## PROMPT:
From the records below, take each line where the string "multi" shows up and copy it.
○ ○ ○
Organism: Lotus japonicus
Source: MapMan bin assignment (MapMan store resource 543)

Genes assigned to this bin (1):
- lotjagi1g1v0748800

MapMan bin: Vesicle trafficking > multi-pathway trafficking regulation > clathrin coated vesicle (CCV) machinery > AP-3 cargo adaptor complex > medium subunit mu (AP3M)
Identifier: 22.5.1.4.3
Parent terms: is a Vesicle trafficking > multi-pathway trafficking regulation > clathrin coated vesicle (CCV) machinery > AP-3 cargo adaptor complex
Amino acid metabolism > biosynthesis > shikimate family > tryptophan
Quercus lobata, MapMan bin assignment (PLAZA 5.0)

Identifier: 4.1.5.3
Parent terms: is a Amino acid metabolism > biosynthesis > shikimate family
Child terms with annotated genes: Amino acid metabolism > biosynthesis > shikimate family > tryptophan > anthranilate synthase heterodimer (5); Amino acid metabolism > biosynthesis > shikimate family > tryptophan > anthranilate phosphoribosyltransferase (2); Amino acid metabolism > biosynthesis > shikimate family > tryptophan > indole-3-glycerol phosphate synthase (1); Amino acid metabolism > biosynthesis > shikimate family > tryptophan > tryptophan synthase heterodimer (4)

Amino acid metabolism > biosynthesis > shikimate family > tryptophan > anthranilate synthase heterodimer (5):
- ASA1 (anthranilate synthase alpha subunit 1)
- LOC115982150 (anthranilate synthase beta subunit 2, chloroplastic-like)
- QL01p037693
- QL03p000003
- QL03p038897

Amino acid metabolism > biosynthesis > shikimate family > tryptophan > anthranilate phosphoribosyltransferase (2):
LOC115956113, LOC115968390

Amino acid metabolism > biosynthesis > shikimate family > tryptophan > indole-3-glycerol phosphate synthase (1):
LOC115987340

Amino acid metabolism > biosynthesis > shikimate family > tryptophan > tryptophan synthase heterodimer (4):
LOC115957871 QL06p002280 QL08p012211 TSA1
○ ○ ○
## FINISHED TASK:
MapMan bin: Vesicle trafficking > multi-pathway trafficking regulation > clathrin coated vesicle (CCV) machinery > AP-3 cargo adaptor complex > medium subunit mu (AP3M)
Parent terms: is a Vesicle trafficking > multi-pathway trafficking regulation > clathrin coated vesicle (CCV) machinery > AP-3 cargo adaptor complex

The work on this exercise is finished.